**Work to be completed**
Find "VTA1, WT1, ZBTB16" and "Column: NIHMS377161-supplement-3.pdf-614-C7orf27" in the records below. Copy the lines holding them and every line between, exactly, and no others.

(Records from a data collection)
========

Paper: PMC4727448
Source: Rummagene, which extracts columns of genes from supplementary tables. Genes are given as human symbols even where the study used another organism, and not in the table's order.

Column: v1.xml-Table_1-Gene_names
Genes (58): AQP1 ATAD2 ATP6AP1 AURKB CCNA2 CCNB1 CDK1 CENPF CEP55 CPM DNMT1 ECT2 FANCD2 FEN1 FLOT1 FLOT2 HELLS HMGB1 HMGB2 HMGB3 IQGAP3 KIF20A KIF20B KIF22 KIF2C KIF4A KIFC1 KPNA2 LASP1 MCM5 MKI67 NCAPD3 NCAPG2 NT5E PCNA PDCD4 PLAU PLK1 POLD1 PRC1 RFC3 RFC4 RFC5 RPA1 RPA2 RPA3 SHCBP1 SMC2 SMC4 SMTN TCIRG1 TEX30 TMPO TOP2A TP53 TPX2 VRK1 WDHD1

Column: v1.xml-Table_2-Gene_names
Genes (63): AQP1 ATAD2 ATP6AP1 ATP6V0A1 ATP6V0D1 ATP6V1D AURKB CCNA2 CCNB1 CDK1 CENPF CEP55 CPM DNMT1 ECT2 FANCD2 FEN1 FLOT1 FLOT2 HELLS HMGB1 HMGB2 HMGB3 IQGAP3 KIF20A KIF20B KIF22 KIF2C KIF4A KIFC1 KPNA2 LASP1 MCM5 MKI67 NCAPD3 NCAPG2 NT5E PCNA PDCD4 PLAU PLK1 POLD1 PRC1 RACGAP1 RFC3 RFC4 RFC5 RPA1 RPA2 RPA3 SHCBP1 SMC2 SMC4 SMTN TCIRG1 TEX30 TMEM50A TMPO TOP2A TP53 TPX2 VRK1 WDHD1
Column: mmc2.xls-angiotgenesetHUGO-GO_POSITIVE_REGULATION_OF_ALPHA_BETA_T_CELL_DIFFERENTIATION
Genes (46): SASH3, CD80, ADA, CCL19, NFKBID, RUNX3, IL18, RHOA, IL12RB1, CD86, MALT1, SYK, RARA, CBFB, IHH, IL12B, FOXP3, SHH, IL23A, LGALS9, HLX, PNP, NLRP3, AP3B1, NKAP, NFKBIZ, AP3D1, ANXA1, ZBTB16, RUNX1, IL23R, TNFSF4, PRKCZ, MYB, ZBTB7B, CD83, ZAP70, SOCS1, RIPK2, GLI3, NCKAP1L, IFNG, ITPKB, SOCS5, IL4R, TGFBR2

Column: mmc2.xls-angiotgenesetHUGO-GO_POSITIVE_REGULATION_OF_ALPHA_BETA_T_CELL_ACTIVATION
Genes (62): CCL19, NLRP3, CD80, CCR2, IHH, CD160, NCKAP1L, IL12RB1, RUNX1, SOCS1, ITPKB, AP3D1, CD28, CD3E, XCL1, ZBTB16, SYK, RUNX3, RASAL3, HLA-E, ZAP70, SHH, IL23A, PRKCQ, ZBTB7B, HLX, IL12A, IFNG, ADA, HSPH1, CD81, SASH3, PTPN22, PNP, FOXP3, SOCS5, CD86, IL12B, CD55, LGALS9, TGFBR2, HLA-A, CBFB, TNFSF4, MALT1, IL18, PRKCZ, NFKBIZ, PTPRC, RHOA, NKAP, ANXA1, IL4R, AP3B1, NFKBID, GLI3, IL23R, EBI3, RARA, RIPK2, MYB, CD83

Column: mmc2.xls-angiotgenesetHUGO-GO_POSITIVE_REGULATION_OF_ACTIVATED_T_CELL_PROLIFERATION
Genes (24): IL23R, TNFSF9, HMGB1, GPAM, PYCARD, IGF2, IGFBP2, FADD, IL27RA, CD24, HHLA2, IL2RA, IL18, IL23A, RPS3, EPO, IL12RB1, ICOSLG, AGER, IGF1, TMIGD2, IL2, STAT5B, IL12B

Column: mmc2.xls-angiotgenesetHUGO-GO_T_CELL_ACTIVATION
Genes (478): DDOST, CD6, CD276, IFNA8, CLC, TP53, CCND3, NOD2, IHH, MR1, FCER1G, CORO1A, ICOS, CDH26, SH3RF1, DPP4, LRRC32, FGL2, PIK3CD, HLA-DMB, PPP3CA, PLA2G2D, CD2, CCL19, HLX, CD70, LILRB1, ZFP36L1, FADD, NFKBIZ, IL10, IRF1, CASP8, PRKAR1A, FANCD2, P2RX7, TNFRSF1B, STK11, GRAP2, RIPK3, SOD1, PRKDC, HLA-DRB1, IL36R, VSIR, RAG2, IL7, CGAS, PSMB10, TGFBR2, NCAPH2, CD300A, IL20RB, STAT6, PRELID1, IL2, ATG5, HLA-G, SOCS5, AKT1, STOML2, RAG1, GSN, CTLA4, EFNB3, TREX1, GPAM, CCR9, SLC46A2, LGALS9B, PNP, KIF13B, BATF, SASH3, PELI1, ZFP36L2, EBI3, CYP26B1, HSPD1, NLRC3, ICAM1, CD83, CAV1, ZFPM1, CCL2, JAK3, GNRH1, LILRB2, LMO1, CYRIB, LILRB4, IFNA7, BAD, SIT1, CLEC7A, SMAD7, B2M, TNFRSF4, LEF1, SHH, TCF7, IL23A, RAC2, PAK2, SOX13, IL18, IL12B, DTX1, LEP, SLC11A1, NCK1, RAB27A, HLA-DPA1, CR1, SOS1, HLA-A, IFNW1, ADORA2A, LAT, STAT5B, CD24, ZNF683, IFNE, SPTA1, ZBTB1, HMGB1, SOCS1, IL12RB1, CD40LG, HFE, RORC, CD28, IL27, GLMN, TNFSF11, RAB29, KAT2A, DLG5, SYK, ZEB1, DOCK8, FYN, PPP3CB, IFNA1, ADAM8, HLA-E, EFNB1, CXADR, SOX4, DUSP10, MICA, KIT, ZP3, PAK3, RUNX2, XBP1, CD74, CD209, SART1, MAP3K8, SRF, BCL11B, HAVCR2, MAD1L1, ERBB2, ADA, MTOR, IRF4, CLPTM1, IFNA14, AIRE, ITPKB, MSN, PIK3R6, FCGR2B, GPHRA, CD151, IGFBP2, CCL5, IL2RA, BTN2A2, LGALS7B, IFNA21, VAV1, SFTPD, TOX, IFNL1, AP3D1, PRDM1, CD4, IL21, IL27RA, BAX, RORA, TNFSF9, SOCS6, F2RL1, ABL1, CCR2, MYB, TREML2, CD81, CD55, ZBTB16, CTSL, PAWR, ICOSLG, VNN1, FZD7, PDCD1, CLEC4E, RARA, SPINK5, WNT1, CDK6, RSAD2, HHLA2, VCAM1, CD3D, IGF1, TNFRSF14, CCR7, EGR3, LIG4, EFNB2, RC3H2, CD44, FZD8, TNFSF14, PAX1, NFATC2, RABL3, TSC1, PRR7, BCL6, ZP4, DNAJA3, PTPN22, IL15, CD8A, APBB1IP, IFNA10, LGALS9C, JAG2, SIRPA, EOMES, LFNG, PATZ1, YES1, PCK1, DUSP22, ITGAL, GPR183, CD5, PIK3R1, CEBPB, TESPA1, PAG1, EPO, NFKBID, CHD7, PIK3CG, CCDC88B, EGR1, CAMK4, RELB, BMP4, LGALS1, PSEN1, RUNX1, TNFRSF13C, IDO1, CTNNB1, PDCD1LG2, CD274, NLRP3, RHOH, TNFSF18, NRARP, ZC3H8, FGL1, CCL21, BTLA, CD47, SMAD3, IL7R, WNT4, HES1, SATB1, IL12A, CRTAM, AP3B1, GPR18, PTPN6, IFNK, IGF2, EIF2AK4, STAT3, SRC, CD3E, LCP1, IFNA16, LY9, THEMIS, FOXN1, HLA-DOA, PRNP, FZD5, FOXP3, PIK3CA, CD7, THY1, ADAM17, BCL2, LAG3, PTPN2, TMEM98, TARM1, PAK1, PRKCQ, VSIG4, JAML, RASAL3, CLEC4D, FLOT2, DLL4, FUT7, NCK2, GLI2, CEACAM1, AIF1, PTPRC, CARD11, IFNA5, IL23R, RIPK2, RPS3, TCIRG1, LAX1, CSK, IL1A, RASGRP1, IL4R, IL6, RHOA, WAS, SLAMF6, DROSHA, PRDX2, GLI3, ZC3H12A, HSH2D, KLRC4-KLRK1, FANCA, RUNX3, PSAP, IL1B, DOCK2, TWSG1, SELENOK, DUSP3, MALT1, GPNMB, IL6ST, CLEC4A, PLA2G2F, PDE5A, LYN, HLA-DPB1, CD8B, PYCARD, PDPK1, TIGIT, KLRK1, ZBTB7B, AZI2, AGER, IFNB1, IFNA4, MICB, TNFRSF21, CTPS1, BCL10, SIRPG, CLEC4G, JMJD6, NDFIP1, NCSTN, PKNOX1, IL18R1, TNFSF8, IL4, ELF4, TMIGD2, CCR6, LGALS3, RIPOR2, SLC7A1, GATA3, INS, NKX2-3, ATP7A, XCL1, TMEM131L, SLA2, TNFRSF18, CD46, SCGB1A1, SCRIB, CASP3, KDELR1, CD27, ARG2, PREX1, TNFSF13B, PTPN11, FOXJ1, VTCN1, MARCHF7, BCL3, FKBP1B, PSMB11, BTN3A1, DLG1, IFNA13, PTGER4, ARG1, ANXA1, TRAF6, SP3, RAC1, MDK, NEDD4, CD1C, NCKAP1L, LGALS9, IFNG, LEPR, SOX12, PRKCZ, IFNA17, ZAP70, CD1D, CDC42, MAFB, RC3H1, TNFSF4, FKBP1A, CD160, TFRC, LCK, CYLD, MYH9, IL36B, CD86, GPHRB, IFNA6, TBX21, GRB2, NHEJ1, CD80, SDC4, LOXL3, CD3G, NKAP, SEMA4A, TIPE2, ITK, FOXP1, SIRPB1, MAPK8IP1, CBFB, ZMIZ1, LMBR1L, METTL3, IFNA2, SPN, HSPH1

========

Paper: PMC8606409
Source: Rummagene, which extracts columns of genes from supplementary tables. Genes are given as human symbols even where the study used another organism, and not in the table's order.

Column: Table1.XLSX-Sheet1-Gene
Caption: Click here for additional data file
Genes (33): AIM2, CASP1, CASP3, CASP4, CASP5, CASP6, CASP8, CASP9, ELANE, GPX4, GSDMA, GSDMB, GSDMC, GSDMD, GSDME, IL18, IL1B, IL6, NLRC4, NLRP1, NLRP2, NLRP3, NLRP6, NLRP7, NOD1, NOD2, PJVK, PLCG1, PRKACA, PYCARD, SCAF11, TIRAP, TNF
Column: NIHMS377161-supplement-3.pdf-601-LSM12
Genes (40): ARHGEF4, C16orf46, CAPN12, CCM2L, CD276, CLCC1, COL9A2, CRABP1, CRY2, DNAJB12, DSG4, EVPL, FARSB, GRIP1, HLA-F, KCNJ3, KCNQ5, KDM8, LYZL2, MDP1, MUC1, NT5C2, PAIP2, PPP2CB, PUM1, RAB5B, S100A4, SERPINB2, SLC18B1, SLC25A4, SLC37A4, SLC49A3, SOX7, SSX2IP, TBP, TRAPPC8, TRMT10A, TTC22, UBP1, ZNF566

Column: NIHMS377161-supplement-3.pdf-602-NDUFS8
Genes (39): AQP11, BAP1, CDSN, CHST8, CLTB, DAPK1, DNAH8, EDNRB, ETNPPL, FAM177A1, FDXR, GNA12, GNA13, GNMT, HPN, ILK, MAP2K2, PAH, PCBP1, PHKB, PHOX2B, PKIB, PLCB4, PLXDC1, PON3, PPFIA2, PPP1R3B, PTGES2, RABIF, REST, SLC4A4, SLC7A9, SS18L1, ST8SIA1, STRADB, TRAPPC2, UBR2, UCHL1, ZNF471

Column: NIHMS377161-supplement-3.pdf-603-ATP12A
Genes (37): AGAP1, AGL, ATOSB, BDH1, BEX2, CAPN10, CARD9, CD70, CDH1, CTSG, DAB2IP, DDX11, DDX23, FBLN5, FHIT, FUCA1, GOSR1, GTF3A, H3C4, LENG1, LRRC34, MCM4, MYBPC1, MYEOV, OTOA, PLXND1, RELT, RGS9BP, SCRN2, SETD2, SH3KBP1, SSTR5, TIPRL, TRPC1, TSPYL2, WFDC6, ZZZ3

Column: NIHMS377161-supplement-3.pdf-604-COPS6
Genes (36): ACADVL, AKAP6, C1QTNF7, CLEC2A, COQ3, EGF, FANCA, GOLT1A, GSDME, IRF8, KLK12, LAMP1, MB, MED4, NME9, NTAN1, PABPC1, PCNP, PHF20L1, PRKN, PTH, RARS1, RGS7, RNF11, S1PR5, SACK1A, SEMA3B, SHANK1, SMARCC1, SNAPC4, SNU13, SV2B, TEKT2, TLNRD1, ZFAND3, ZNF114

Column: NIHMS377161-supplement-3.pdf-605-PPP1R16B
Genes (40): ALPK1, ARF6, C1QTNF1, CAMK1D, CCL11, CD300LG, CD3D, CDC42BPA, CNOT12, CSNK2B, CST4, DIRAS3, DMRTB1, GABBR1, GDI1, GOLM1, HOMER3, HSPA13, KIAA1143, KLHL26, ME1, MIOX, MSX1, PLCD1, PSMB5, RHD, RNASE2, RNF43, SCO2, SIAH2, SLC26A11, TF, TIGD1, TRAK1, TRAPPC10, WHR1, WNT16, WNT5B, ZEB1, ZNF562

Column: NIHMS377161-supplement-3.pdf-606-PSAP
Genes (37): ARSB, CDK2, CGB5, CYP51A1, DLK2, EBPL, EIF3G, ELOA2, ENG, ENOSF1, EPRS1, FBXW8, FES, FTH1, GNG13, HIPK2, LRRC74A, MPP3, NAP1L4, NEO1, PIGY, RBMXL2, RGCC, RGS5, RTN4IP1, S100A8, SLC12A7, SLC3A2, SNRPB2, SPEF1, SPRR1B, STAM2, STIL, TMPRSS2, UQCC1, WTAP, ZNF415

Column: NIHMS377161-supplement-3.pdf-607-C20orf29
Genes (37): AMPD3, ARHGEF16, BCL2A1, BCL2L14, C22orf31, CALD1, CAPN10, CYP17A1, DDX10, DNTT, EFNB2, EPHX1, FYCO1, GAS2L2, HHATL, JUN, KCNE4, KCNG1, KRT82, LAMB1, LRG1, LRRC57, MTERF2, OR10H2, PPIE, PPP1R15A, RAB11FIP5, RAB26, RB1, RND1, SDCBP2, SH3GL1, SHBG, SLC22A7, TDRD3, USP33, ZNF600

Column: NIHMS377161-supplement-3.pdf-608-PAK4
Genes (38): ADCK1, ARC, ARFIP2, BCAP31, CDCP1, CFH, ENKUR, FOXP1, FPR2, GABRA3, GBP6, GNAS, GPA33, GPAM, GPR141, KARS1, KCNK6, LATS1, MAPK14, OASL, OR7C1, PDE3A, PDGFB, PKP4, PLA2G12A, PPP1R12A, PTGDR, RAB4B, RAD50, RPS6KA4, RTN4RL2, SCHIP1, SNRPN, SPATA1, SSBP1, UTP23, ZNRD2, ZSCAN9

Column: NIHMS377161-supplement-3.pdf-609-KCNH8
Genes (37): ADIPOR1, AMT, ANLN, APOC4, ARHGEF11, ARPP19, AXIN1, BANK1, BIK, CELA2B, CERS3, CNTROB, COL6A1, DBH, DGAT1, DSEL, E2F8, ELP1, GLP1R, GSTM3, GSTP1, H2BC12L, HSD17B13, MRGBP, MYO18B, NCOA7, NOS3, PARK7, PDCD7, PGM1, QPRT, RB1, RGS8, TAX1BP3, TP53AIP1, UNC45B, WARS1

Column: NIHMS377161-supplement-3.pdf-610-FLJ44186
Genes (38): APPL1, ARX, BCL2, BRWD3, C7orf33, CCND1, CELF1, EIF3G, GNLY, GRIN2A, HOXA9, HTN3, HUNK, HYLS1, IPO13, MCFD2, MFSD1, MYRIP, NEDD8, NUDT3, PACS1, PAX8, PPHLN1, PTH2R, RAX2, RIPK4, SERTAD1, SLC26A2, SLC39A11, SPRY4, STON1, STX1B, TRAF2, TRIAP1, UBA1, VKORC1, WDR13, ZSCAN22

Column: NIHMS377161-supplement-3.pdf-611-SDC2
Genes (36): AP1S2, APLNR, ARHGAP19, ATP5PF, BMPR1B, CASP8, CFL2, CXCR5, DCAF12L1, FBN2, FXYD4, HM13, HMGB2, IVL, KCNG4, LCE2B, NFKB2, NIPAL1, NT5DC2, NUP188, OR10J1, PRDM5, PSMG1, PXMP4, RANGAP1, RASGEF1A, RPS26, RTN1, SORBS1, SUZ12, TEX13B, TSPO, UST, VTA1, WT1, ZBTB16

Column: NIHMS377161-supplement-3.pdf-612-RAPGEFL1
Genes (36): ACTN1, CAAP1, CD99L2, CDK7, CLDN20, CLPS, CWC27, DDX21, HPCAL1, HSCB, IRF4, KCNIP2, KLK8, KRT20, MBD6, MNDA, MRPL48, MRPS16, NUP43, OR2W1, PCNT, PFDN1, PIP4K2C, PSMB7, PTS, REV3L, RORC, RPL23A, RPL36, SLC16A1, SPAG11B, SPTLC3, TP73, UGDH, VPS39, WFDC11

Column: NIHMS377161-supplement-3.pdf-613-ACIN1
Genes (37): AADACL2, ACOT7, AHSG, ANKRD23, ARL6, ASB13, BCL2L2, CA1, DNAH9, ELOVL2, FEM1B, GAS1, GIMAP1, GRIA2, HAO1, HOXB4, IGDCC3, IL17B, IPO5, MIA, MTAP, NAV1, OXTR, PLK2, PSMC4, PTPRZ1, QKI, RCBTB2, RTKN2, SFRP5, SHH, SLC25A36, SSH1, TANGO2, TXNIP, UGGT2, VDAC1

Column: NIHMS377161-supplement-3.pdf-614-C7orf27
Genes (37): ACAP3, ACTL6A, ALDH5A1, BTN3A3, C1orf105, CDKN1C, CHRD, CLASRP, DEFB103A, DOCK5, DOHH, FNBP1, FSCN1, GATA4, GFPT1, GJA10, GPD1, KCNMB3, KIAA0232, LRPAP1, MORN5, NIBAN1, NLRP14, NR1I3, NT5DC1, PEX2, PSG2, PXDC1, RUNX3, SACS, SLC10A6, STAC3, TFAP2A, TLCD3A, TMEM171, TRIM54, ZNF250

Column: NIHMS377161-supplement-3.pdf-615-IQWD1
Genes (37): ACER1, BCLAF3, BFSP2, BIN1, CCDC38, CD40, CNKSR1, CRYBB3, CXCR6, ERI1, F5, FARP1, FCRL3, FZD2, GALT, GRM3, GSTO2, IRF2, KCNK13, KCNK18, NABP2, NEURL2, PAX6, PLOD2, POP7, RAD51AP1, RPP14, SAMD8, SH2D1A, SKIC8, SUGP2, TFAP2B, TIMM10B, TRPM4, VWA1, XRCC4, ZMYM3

========

**Answer space**
Genes (36): AP1S2, APLNR, ARHGAP19, ATP5PF, BMPR1B, CASP8, CFL2, CXCR5, DCAF12L1, FBN2, FXYD4, HM13, HMGB2, IVL, KCNG4, LCE2B, NFKB2, NIPAL1, NT5DC2, NUP188, OR10J1, PRDM5, PSMG1, PXMP4, RANGAP1, RASGEF1A, RPS26, RTN1, SORBS1, SUZ12, TEX13B, TSPO, UST, VTA1, WT1, ZBTB16

Column: NIHMS377161-supplement-3.pdf-612-RAPGEFL1
Genes (36): ACTN1, CAAP1, CD99L2, CDK7, CLDN20, CLPS, CWC27, DDX21, HPCAL1, HSCB, IRF4, KCNIP2, KLK8, KRT20, MBD6, MNDA, MRPL48, MRPS16, NUP43, OR2W1, PCNT, PFDN1, PIP4K2C, PSMB7, PTS, REV3L, RORC, RPL23A, RPL36, SLC16A1, SPAG11B, SPTLC3, TP73, UGDH, VPS39, WFDC11

Column: NIHMS377161-supplement-3.pdf-613-ACIN1
Genes (37): AADACL2, ACOT7, AHSG, ANKRD23, ARL6, ASB13, BCL2L2, CA1, DNAH9, ELOVL2, FEM1B, GAS1, GIMAP1, GRIA2, HAO1, HOXB4, IGDCC3, IL17B, IPO5, MIA, MTAP, NAV1, OXTR, PLK2, PSMC4, PTPRZ1, QKI, RCBTB2, RTKN2, SFRP5, SHH, SLC25A36, SSH1, TANGO2, TXNIP, UGGT2, VDAC1

Column: NIHMS377161-supplement-3.pdf-614-C7orf27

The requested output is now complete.